All of the data needs to be repeated exactly.

(Data to process begins)

21. phosphatidylserine decarboxylase, EC 4.1.1.65
   phosphatidyl-L-serine [Golgi membrane] + 0.100252 prot_Q6CAE7 [cytoplasm] + H+ [Golgi membrane] → phosphatidylethanolamine [Golgi membrane] + CO2 [Golgi membrane]
   Genes: YALI0D03480g
   Note: Reaction included due to bidirectional BLAST with S. cerevisiae gene, collapsed lipid metabolism

22. phosphatidylserine decarboxylase, EC 4.1.1.65
   phosphatidyl-L-serine [vacuolar membrane] + 0.100252 prot_Q6CAE7 [cytoplasm] + H+ [vacuolar membrane] → phosphatidylethanolamine [vacuolar membrane] + CO2 [vacuolar membrane]
   Genes: YALI0D03480g
   Note: Reaction included due to bidirectional BLAST with S. cerevisiae gene, collapsed lipid metabolism

23. phospholipase D
   phosphatidylcholine [cell envelope] + 62.3889 prot_Q6C5D8 [cytoplasm] + H2O [cell envelope] → phosphatidate [cell envelope] + choline [cell envelope] + H+ [cell envelope]
   Genes: YALI0E18898g
   Note: Reaction included due to bidirectional BLAST with S. cerevisiae gene, collapsed lipid metabolism

24. PC phospholipase B, EC 3.1.1.5
   phosphatidylcholine [cell envelope] + 0.00978312 prot_Q6C5Q6 [cytoplasm] + H2O [cell envelope] → 1-acylglycerophosphocholine [cell envelope] + fatty acid [cell envelope] + H+ [cell envelope]
   Genes: YALI0E16060g
   Evidence: PMID 22345606
   Note: Reaction included due to bidirectional BLAST with S. cerevisiae gene, collapsed lipid metabolism

25. LPC phospholipase B, EC 3.1.1.5
   1-acylglycerophosphocholine [cell envelope] + 0.00978312 prot_Q6C5Q6 [cytoplasm] + H2O [cell envelope] → fatty acid [cell envelope] + H+ [cell envelope] + sn-glycero-3-phosphocholine [cell envelope]
   Genes: YALI0E16060g
   Evidence: PMID 22345606
   Note: Reaction included due to bidirectional BLAST with S. cerevisiae gene, collapsed lipid metabolism

26. LPC phospholipase B, EC 3.1.1.5
   1-acylglycerophosphocholine [cell envelope] + 0.00884121 prot_Q6C9U9 [cytoplasm] + H2O [cell envelope] → fatty acid [cell envelope] + H+ [cell envelope] + sn-glycero-3-phosphocholine [cell envelope]
   Genes: YALI0D08206g
   Evidence: PMID 22345606
   Note: Reaction included due to bidirectional BLAST with S. cerevisiae gene, collapsed lipid metabolism

27. LPC phospholipase B, EC 3.1.1.5
   1-acylglycerophosphocholine [cell envelope] + 0.00857286 prot_B5FVA8 [cytoplasm] + H2O [cell envelope] → fatty acid [cell envelope] + H+ [cell envelope] + sn-glycero-3-phosphocholine [cell envelope]
   Genes: YALI0B01771g
   Evidence: PMID 22345606
   Note: Reaction included due to bidirectional BLAST with S. cerevisiae gene, collapsed lipid metabolism

28. LPC phospholipase B, EC 3.1.1.5
   1-acylglycerophosphocholine [cell envelope] + 0.00863066 prot_Q6C4Z3 [cytoplasm] + H2O [cell envelope] → fatty acid [cell envelope] + H+ [cell envelope] + sn-glycero-3-phosphocholine [cell envelope]
   Genes: YALI0E22462g
   Evidence: PMID 22345606
   Note: Reaction included due to bidirectional BLAST with S. cerevisiae gene, collapsed lipid metabolism

29. PC phospholipase B, EC 3.1.1.5
   phosphatidylcholine [cell envelope] + 0.00884121 prot_Q6C9U9 [cytoplasm] + H2O [cell envelope] → 1-acylglycerophosphocholine [cell envelope] + fatty acid [cell envelope] + H+ [cell envelope]
   Genes: YALI0D08206g
   Evidence: PMID 22345606
   Note: Reaction included due to bidirectional BLAST with S. cerevisiae gene, collapsed lipid metabolism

(Data to process ends)

Solution for this exercise
21. phosphatidylserine decarboxylase, EC 4.1.1.65
   phosphatidyl-L-serine [Golgi membrane] + 0.100252 prot_Q6CAE7 [cytoplasm] + H+ [Golgi membrane] → phosphatidylethanolamine [Golgi membrane] + CO2 [Golgi membrane]
   Genes: YALI0D03480g
   Note: Reaction included due to bidirectional BLAST with S. cerevisiae gene, collapsed lipid metabolism

22. phosphatidylserine decarboxylase, EC 4.1.1.65
   phosphatidyl-L-serine [vacuolar membrane] + 0.100252 prot_Q6CAE7 [cytoplasm] + H+ [vacuolar membrane] → phosphatidylethanolamine [vacuolar membrane] + CO2 [vacuolar membrane]
   Genes: YALI0D03480g
   Note: Reaction included due to bidirectional BLAST with S. cerevisiae gene, collapsed lipid metabolism

23. phospholipase D
   phosphatidylcholine [cell envelope] + 62.3889 prot_Q6C5D8 [cytoplasm] + H2O [cell envelope] → phosphatidate [cell envelope] + choline [cell envelope] + H+ [cell envelope]
   Genes: YALI0E18898g
   Note: Reaction included due to bidirectional BLAST with S. cerevisiae gene, collapsed lipid metabolism

24. PC phospholipase B, EC 3.1.1.5
   phosphatidylcholine [cell envelope] + 0.00978312 prot_Q6C5Q6 [cytoplasm] + H2O [cell envelope] → 1-acylglycerophosphocholine [cell envelope] + fatty acid [cell envelope] + H+ [cell envelope]
   Genes: YALI0E16060g
   Evidence: PMID 22345606
   Note: Reaction included due to bidirectional BLAST with S. cerevisiae gene, collapsed lipid metabolism

25. LPC phospholipase B, EC 3.1.1.5
   1-acylglycerophosphocholine [cell envelope] + 0.00978312 prot_Q6C5Q6 [cytoplasm] + H2O [cell envelope] → fatty acid [cell envelope] + H+ [cell envelope] + sn-glycero-3-phosphocholine [cell envelope]
   Genes: YALI0E16060g
   Evidence: PMID 22345606
   Note: Reaction included due to bidirectional BLAST with S. cerevisiae gene, collapsed lipid metabolism

26. LPC phospholipase B, EC 3.1.1.5
   1-acylglycerophosphocholine [cell envelope] + 0.00884121 prot_Q6C9U9 [cytoplasm] + H2O [cell envelope] → fatty acid [cell envelope] + H+ [cell envelope] + sn-glycero-3-phosphocholine [cell envelope]
   Genes: YALI0D08206g
   Evidence: PMID 22345606
   Note: Reaction included due to bidirectional BLAST with S. cerevisiae gene, collapsed lipid metabolism

27. LPC phospholipase B, EC 3.1.1.5
   1-acylglycerophosphocholine [cell envelope] + 0.00857286 prot_B5FVA8 [cytoplasm] + H2O [cell envelope] → fatty acid [cell envelope] + H+ [cell envelope] + sn-glycero-3-phosphocholine [cell envelope]
   Genes: YALI0B01771g
   Evidence: PMID 22345606
   Note: Reaction included due to bidirectional BLAST with S. cerevisiae gene, collapsed lipid metabolism

28. LPC phospholipase B, EC 3.1.1.5
   1-acylglycerophosphocholine [cell envelope] + 0.00863066 prot_Q6C4Z3 [cytoplasm] + H2O [cell envelope] → fatty acid [cell envelope] + H+ [cell envelope] + sn-glycero-3-phosphocholine [cell envelope]
   Genes: YALI0E22462g
   Evidence: PMID 22345606
   Note: Reaction included due to bidirectional BLAST with S. cerevisiae gene, collapsed lipid metabolism

29. PC phospholipase B, EC 3.1.1.5
   phosphatidylcholine [cell envelope] + 0.00884121 prot_Q6C9U9 [cytoplasm] + H2O [cell envelope] → 1-acylglycerophosphocholine [cell envelope] + fatty acid [cell envelope] + H+ [cell envelope]
   Genes: YALI0D08206g
   Evidence: PMID 22345606
   Note: Reaction included due to bidirectional BLAST with S. cerevisiae gene, collapsed lipid metabolism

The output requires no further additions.